Did you know that a butterfly needs that struggle to break free of its cocoon so it can strengthen its wings? If you were to cut open the cocoon to release it, you’d rob it of the ability to fly. Our own adventure through the birth canal squeezes the fluid out of our lungs so we can breathe. Nature shows us again and again that it is through effort that we empower ourselves.
And yet, it’s heart-wrenching to watch those we love struggle, strain, or make a complete mess out of things. From the outside, it’s so easy to see when someone is trapped in a cycle that continuously brings them pain. Freud called it the “repetition compulsion”; Albert Einstein famously said, “Insanity: doing the same thing over and over again and expecting different results.” Jung on this, “Until you make the unconscious conscious, it will direct your life and you will call it fate.”
Anything within us that is unhealed will run the show. Anything we’ve repressed, denied, run from or tried to numb out will push back four times harder. It’s my belief that we’re all longing to heal, to open, to uncover our gifts and share them freely, but sometimes in order to do that, we have to lean into our pain first. A fearful unwillingness to do that, an aversion to being with what is, leads to our suffering, so sometimes a person is struggling and straining and avoiding and acting out. Brilliant people do this; it’s not about intelligence. I say that because it’s so easy to throw our hands up and say, “S/he’s so smart!! Why does s/he keep picking unavailable people to date?” Or , “Why is she stuck on her career path when she has so much going for her?!”

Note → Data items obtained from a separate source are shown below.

GO term: genomic imprinting
Species: Gallus gallus
Database: Gene Ontology annotations
Description: The establishment of epigenetic modifications (imprints) during gametogenesis, and propagation of these imprints during the organism's life. Genomic imprinting leads to an asymmetry between the maternal and paternal alleles and differential expression of the corresponding alleles. This can happen through heterochromatin formation or differential chromatin loop formation.
Identifier: GO:0071514
Synonyms: DNA imprinting; establishment of genomic imprinting; genetic imprinting
Parent terms: is a epigenetic programming of gene expression; part of germ cell development
Aspect: biological process
Evidence codes: IBA biological aspect of ancestor; IEA electronic annotation; ISS sequence or structural similarity

Genes annotated directly (4):
- ZDBF2 (zinc finger DBF-type containing 2): involved in, IBA
- PRMT7 (protein arginine methyltransferase 7): involved in, IEA; ISS
- GABRB3 (gamma-aminobutyric acid type A receptor beta3 subunit): involved in, IEA
- CTCF (CCCTC-binding factor): involved in, IEA
# activated CD4-positive, alpha-beta T cell proliferation

Organism: Mus musculus
Source: Gene Ontology annotations
Aspect: biological process
Evidence codes: IMP mutant phenotype

The expansion of an activated CD4-positive, alpha-beta T cell population by cell division.

Shown not to apply (1):
- Tnfsf18 (tumor necrosis factor (ligand) superfamily, member 18): involved in, IMP PMID:24107315

Identifier: GO:0035741
Parent terms: is a CD4-positive, alpha-beta T cell proliferation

This is especially difficult when we’re watching our parents, partners, siblings, grown children, or close friends. Of course when you love someone, you want to save them from pain, but sometimes in our efforts to love people, we rob them of experiences they need for their own growth. In an effort to “save” or help those we love, the tendency can be to step in and try to solve the current problem, try to diffuse the stress or end the struggle, but struggle is important. It’s not until a person has come to the conclusion that what they’re doing isn’t working, that change is possible. You can’t convince a person with logic. You can’t cajole someone into wanting to take better care of themselves, or you. You can’t make someone happy. You can’t convince another person to fall in love with you, or to be compassionate or kind or caring or patient. People are these things, or they are not. Sometimes the struggle is what gets them from a place of despair, to one of peace. There’s a saying attributed to Buddha, “The obstacle is the path.”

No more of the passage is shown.